En la comunidad reduccional los caciques, que en cada poblado eran 20 o 30, tuvieron al comienzo bastantes atribuciones, pero poco a poco fueron relegados a la condición decorativa de nobles, en tanto que se desarrolló una organización electiva de todos los cargos y ministerios. Los cargos en general solían ser anuales, de modo que se veían frecuentemente renova­dos. El indio Corregidor, en cambio, era autoridad constituida por cinco años, y sólo el Superior general de la federación de reducciones, jesuita, por graves causas, podía de­ponerle. Con él, venía en importancia el Cabildo o consejo elegido, com­puesto de alcaldes, fiscales y otros ministros. El Cura, jesuita, asistía, ha­cía observaciones, que normalmente eran acogidas, y tenía en ciertas cues­tiones un poder que podríamos llamar de veto; pero en general su mayor trabajo era asistir a los indios para que asumieran sus responsabilidades y las ejercitaran.

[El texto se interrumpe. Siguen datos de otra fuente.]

58. Fatty Acid Biosynthesis (N-C18:0)
   16 NADPH + 15 H+ + Acetoacetyl-ACP + 7 Malonyl-acyl-carrierprotein- => Octadecanoyl-ACP + 8 H2O + 16 NADP + 7 CO2 + 7 ACP  (cytosol)

59. 1-octadecanoyl-sn-glycerol 3-phosphate O-acyltransferase (n-C18:0), EC 2.3.1.51
   1-octadecanoyl-sn-glycerol 3-phosphate + 2 H+ + Octadecanoyl-ACP => 1,2-dioctadecanoyl-sn-glycerol 3-phosphate + ACP  (cytosol)

60. CDP-diacylglycerol synthetase (n-C18:0), EC 2.7.7.41
   1,2-dioctadecanoyl-sn-glycerol 3-phosphate + CTP => PPi + H+ + CDP-1,2-dioctadecanoylglycerol  (cytosol)

61. Phosphatidylglycerol synthase (n-C18:0), EC 2.7.8.5
   CDP-1,2-dioctadecanoylglycerol + Glycerol-3-phosphate => Phosphatidylglycerophosphate dioctadecanoyl + CMP  (cytosol)

62. phosphatidylglycerol phosphate phosphatase (n-C18:0), EC 3.1.3.27
   H2O + Phosphatidylglycerophosphate dioctadecanoyl => Phosphatidylglycerol dioctadecanoyl + Phosphate + H+  (cytosol)

63. glycerol-3-phosphate acyltransferase (C18:0), EC 2.3.1.15
   H+ + Glycerol-3-phosphate + Octadecanoyl-ACP => ACP + 1-octadecanoyl-sn-glycerol 3-phosphate  (cytosol)

64. phosphoribosylaminoimidazole carboxylase (ATP-dependent)
   H2O + ATP + CO2 + AIR => ADP + Phosphate + 2 H+ + 5'-Phosphoribosyl-4-carboxy-5-aminoimidazole  (cytosol)

65. DNA replication
   TTP + dATP + 0.5 dCTP + 0.5 dGTP + 4 ATP + H2O => DNA replication + 4 ADP + 4 Phosphate + PPi  (cytosol)

66. Glycerol-3-Phosphate: Acyl-Coa Acyltransferase (16:0), EC 2.3.1.15
   H+ + Glycerol-3-phosphate + Palmitoyl-CoA => 1-hexadecanoyl-sn-glycerol 3-phosphate + CoA  (cytosol)

67. palmitoyl-1-acylglycerol-3-phosphate O-acyltransferase, EC 2.3.1.51
   Palmitoyl-CoA + 1-hexadecanoyl-sn-glycerol 3-phosphate => CoA + 1,2-dihexadecanoyl-sn-glycerol 3-phosphate  (cytosol)

68. Phosphatidate phosphatase (n-C16:0), EC 3.1.3.4
   1,2-dihexadecanoyl-sn-glycerol 3-phosphate + H2O => 1,2-Diacyl-sn-glycerol dihexadecanoyl + Phosphate + H+  (cytosol)

69. palmitoyl-UDP-glucosyltransferase (monoglucosyl)
   UDP-glucose + 1,2-Diacyl-sn-glycerol dihexadecanoyl => Monoglucosyl-1,2 dipalmitoylglycerol + UDP  (cytosol)

70. palmitoyl-UDP-glucosyltransferase (diglucosyl)
   UDP-glucose + Monoglucosyl-1,2 dipalmitoylglycerol => Diglucosyl-1,2 dipalmitoylglycerol + UDP  (cytosol)

71. CDP-diacylglycerol synthetase (n-C16:0), EC 2.7.7.41
   CTP + 1,2-dihexadecanoyl-sn-glycerol 3-phosphate => CDP-1,2-dihexadecanoylglycerol + PPi + H+  (cytosol)

72. Phosphatidylglycerol synthase (n-C16:0), EC 2.7.8.5
   Glycerol-3-phosphate + CDP-1,2-dihexadecanoylglycerol => Phosphatidylglycerophosphate dihexadecanoyl + CMP  (cytosol)

73. Glutamyl-tRNA Reductase, EC 1.2.1.70, 6.1.1.17
   8 ATP + 8 NADPH + 8 L-Glutamate => 8 NADP + 8 PPi + 8 AMP + 8 L-Glutamate1-semialdehyde  (cytosol)

74. Threonine dehydrogenase
   CoA + L-Threonine => Acetyl-CoA + Glycine + H2  (cytosol)

75. Acetyl-Coa Carboxylase (Biotin-Dependent), EC 6.4.1.2
   Carboxybiotin-carboxyl-carrier protein + Acetyl-CoA <=> Holo-[carboxylase] + Malonyl-CoA  (cytosol)
   Genes: fhw:RN87_05110 or fhw:RN87_05105

76. B-Ketoacyl Synthetase (Palmitate, N-C16:0)
   14 NADPH + Acetyl-CoA + 20 H+ + 7 Malonyl-CoA => 6 H2O + 14 NADP + 8 CoA + 7 CO2 + Palmitate  (cytosol)

77. Cofactor Pool
   0.005 Ca2+ + 0.005 BIOT + 0.005 PAN + 0.005 Pyridoxol + 0.005 Folate + 0.005 Nicotinamide + 0.005 ABEE + 0.005 Riboflavin + 0.005 Thiamin + 0.005 Co2+ + 0.005 Mn2+ + 0.005 Mg + 0.005 Na+ + 0.005 Fe2+ + 0.005 K+ + 0.005 Cl- + 0.005 Acetyl-CoA + 0.0005 CoA + 0.0005 FAD + 0.005 NAD + 0.005 NADH + 0.005 NADP + 0.005 NADPH + 0.005 ATP + 0.005 ADP + 0.5 Phosphate + 0.005 PPi + 0.005 GTP + 0.005 GDP => Cofactor Pool  (cytosol)

78. Cytochrome C Oxidase, EC 1.7.2.1, 1.9.3.1
   O2 + 4 Cytochrome c2+ + 4 H+ <=> 4 Cytochrome c3+ + 2 H2O  (cytosol)
   Genes: hhy:Halhy_4875

79. Thiosulfate:ferricytochrome-c oxidoreductase, EC 1.8.2.2
   2 H2S2O3 + 2 Cytochrome c3+ => Tetrathionate + 2 H+ + 2 Cytochrome c2+  (cytosol)

80. Hydrogen-sulfide:ferredoxin oxidoreductase, EC 1.8.7.1
   7 H+ + Selenite + 6 Reducedferredoxin <=> 3 H2O + Selenide + 6 Oxidizedferredoxin  (cytosol)
   Genes: fhw:RN87_08145

81. Hydrogen selenide:NADP+ oxidoreductase, EC 1.8.1.2
   3 H2O + 3 NADPH + Selenide => 3 NADP + 10 H+ + Selenite  (cytosol)
One subsystem of EMBL GEMs Chloroherpeton thalassium ATCC 35110, a genome-scale metabolic model of Chloroherpeton thalassium ATCC 35110: 45 reactions and 2 genes.
The model file names no subsystems; reactions are grouped by the subsystem or pathway that their identifiers have in BiGG, VMH, KEGG or MetaCyc.

1. Acetate transport via diffusion (extracellular to periplasm)
   Acetate [extracellular space] <-> Acetate [periplasm]
   Genes: WP_012500468.1 or WP_083766223.1

2. L-asparagine transport via diffusion (extracellular to periplasm)
   L-Asparagine [extracellular space] <-> L-Asparagine [periplasm]

3. Butyrate transport via diffusion (extracellular to periplasm)
   Butyrate (n-C4:0) [extracellular space] <-> Butyrate (n-C4:0) [periplasm]
   Genes: WP_012500468.1 or WP_083766223.1

4. Calcium (Ca+2) transport via diffusion (extracellular to periplasm), EC 3.6.3.8
   Calcium [extracellular space] <-> Calcium [periplasm]
   Genes: WP_012500468.1 or WP_083766223.1

5. Cadmium (Cd+2) transport via diffusion (extracellular to periplasm)
   Cadmium [extracellular space] <-> Cadmium [periplasm]
   Genes: WP_012500468.1 or WP_083766223.1

6. Choline transport via diffusion (extracellular to periplasm)
   Choline [extracellular space] <-> Choline [periplasm]

7. Chloride (Cl-1) transport via diffusion (extracellular to periplasm)
   Chloride [extracellular space] <-> Chloride [periplasm]
   Genes: WP_012500468.1 or WP_083766223.1

8. CO2 transport via diffusion (extracellular to periplasm)
   CO2 [extracellular space] <-> CO2 [periplasm]
   Genes: WP_012500468.1 or WP_083766223.1

9. Cobalt (Co+2) transport via diffusion (extracellular to periplasm)
   Co2+ [extracellular space] <-> Co2+ [periplasm]
   Genes: WP_012500468.1 or WP_083766223.1

10. Copper (Cu+2) transport via diffusion (extracellular to periplasm)
   Cu2+ [extracellular space] <-> Cu2+ [periplasm]
   Genes: WP_012500468.1 or WP_083766223.1

11. Decanoate transport via diffusion (extracellular to periplasm)
   Decanoate (n-C10:0) [extracellular space] <-> Decanoate (n-C10:0) [periplasm]

12. Ethanol transport via diffusion (extracellular to periplasm)
   Ethanol [extracellular space] <-> Ethanol [periplasm]
   Genes: WP_012500468.1 or WP_083766223.1

13. Iron (II) transport via diffusion (extracellular to periplasm)
   Fe2+ [extracellular space] <-> Fe2+ [periplasm]
   Genes: WP_012500468.1 or WP_083766223.1

14. Iron (III) transport via diffusion (extracellular to periplasm)
   Fe3+ [extracellular space] <-> Fe3+ [periplasm]
   Genes: WP_012500468.1 or WP_083766223.1

15. Formate transport via diffusion (extracellular to periplasm)
   Formate [extracellular space] <-> Formate [periplasm]
   Genes: WP_012500468.1 or WP_083766223.1

16. Glycero-3-phosphoethanolamine transport via diffusion (extracellular to periplasm)
   Sn-Glycero-3-phosphoethanolamine [extracellular space] <-> Sn-Glycero-3-phosphoethanolamine [periplasm]

17. D-glucuronat transport via diffusion (extracellular to periplasm)
   D-Glucuronate [extracellular space] <-> D-Glucuronate [periplasm]
   Genes: WP_012500468.1 or WP_083766223.1

18. Glycerol transport via diffusion (extracellular to periplasm)
   Glycerol [extracellular space] <-> Glycerol [periplasm]
   Genes: WP_012500468.1 or WP_083766223.1

19. H2O transport via diffusion (extracellular to periplasm)
   H2O [extracellular space] <-> H2O [periplasm]
   Genes: WP_012500468.1 or WP_083766223.1 or spontaneous

20. Hydrogen transport via diffusion (extracellular to periplasm)
   H2 [extracellular space] <-> H2 [periplasm]
   Genes: WP_012500468.1 or WP_083766223.1

21. Proton transport via diffusion (extracellular to periplasm)
   H+ [extracellular space] <-> H+ [periplasm]
   Genes: WP_012500468.1 or WP_083766223.1

22. Hypoxanthine transport via diffusion (extracellular to periplasm)
   Hypoxanthine [extracellular space] <-> Hypoxanthine [periplasm]
   Genes: WP_012500468.1 or WP_083766223.1

23. L-isoleucine transport via diffusion (extracellular to periplasm)
   L-Isoleucine [extracellular space] <-> L-Isoleucine [periplasm]
   Genes: WP_012500468.1 or WP_083766223.1

24. Inositol transport via diffusion (extracellular to periplasm)
   Myo-Inositol [extracellular space] <-> Myo-Inositol [periplasm]

25. Potassium transport via diffusion (extracellular to periplasm)
   Potassium [extracellular space] <-> Potassium [periplasm]
   Genes: WP_012500468.1 or WP_083766223.1

26. Lactose transport via diffusion (extracellular to periplasm)
   Lactose [extracellular space] <-> Lactose [periplasm]

27. L-leucine transport via diffusion (extracellular to periplasm)
   L-Leucine [extracellular space] <-> L-Leucine [periplasm]
   Genes: WP_012500468.1 or WP_083766223.1

28. Methanol transport via diffusion (extracellular to periplasm)
   Methanol [extracellular space] <-> Methanol [periplasm]
   Genes: WP_012500468.1 or WP_083766223.1

29. Magnesium (Mg+2) transport via diffusion (extracellular to periplasm)
   Magnesium [extracellular space] <-> Magnesium [periplasm]
   Genes: WP_012500468.1 or WP_083766223.1

30. Manganese (Mn+2) transport via diffusion (extracellular to periplasm)
   Mn2+ [extracellular space] <-> Mn2+ [periplasm]
   Genes: WP_012500468.1 or WP_083766223.1

31. Sodium transport via diffusion (extracellular to periplasm)
   Sodium [extracellular space] <-> Sodium [periplasm]
   Genes: WP_012500468.1 or WP_083766223.1

32. Ammonia transport via diffusion (extracellular to periplasm)
   Ammonium [extracellular space] <-> Ammonium [periplasm]
   Genes: WP_012500468.1 or WP_083766223.1 or spontaneous

33. Nickel transport via diffusion (extracellular to periplasm)
   Nickel [extracellular space] <-> Nickel [periplasm]
   Genes: WP_012500468.1 or WP_083766223.1

34. Nitrite transport via diffusion (extracellular to periplasm)
   Nitrite [extracellular space] <-> Nitrite [periplasm]
   Genes: WP_012500468.1 or WP_083766223.1

35. Nitrate transport via diffusion (extracellular to periplasm)
   Nitrate [extracellular space] <-> Nitrate [periplasm]
   Genes: WP_012500468.1 or WP_083766223.1

36. Octanoate transport via diffusion (extracellular to periplasm)
   Octanoate (n-C8:0) [extracellular space] <-> Octanoate (n-C8:0) [periplasm]

37. Phosphate transport via diffusion (extracellular to periplasm)
   Phosphate [extracellular space] <-> Phosphate [periplasm]
   Genes: WP_012500468.1 or WP_083766223.1

38. Propionate transport via diffusion
   Propionate (n-C3:0) [extracellular space] <-> Propionate (n-C3:0) [periplasm]
   Genes: WP_012500468.1 or WP_083766223.1

39. L-proline transport via diffusion (extracellular to periplasm)
   L-Proline [extracellular space] <-> L-Proline [periplasm]

40. Putrescine transport via diffusion (extracellular to periplasm)
   Putrescine [extracellular space] <-> Putrescine [periplasm]

41. Pyruvate transport via diffusion (extracellular to periplasm)
   Pyruvate [extracellular space] <-> Pyruvate [periplasm]
   Genes: WP_012500468.1 or WP_083766223.1

42. Ribose transport via diffusion (extracellular to periplasm)
   D-Ribose [extracellular space] <-> D-Ribose [periplasm]

43. Sulfate transport via diffusion (extracellular to periplasm)
   Sulfate [extracellular space] <-> Sulfate [periplasm]
   Genes: WP_012500468.1 or WP_083766223.1

44. L-valine transport via diffusion (extracellular to periplasm)
   L-Valine [extracellular space] <-> L-Valine [periplasm]
   Genes: WP_012500468.1 or WP_083766223.1

45. Zinc (Zn+2) transport via diffusion (extracellular to periplasm)
   Zinc [extracellular space] <-> Zinc [periplasm]
   Genes: WP_012500468.1 or WP_083766223.1

Genes: WP_012500468.1, WP_083766223.1

Subsystem: Transport, Outer Membrane Porin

Piensa Clovis Lugon que «es por las elecciones y por el ejercicio de las funcio­nes públicas por lo que los guaraníes adquieren un sentimiento tan vivo de su autonomía nacional y de su responsabilidad frente al bien común» (62). En realidad, aquella gran autonomía que, respecto de las autoridades civiles y eclesiásticas locales, habían conseguido de la Corona las reduc­ciones, ocasionó en estas muchas ventajas, pero dió lugar también a no pocas sospechas y odiosidades. En todo caso, es evidente que en el régimen comunitario de las reducciones una de las claves más decisivas fue preci­samente el aislamiento del mundo hispano americano. Los indios, por este aislamiento autónomo, no solamente se vieron libres de muchos vicios y tentaciones, escándalos y abusos, sino que también tuvieron ocasión de cobrar conciencia nacional, identidad propia de pueblo guaraní, directa­mente vinculado a la Corona española.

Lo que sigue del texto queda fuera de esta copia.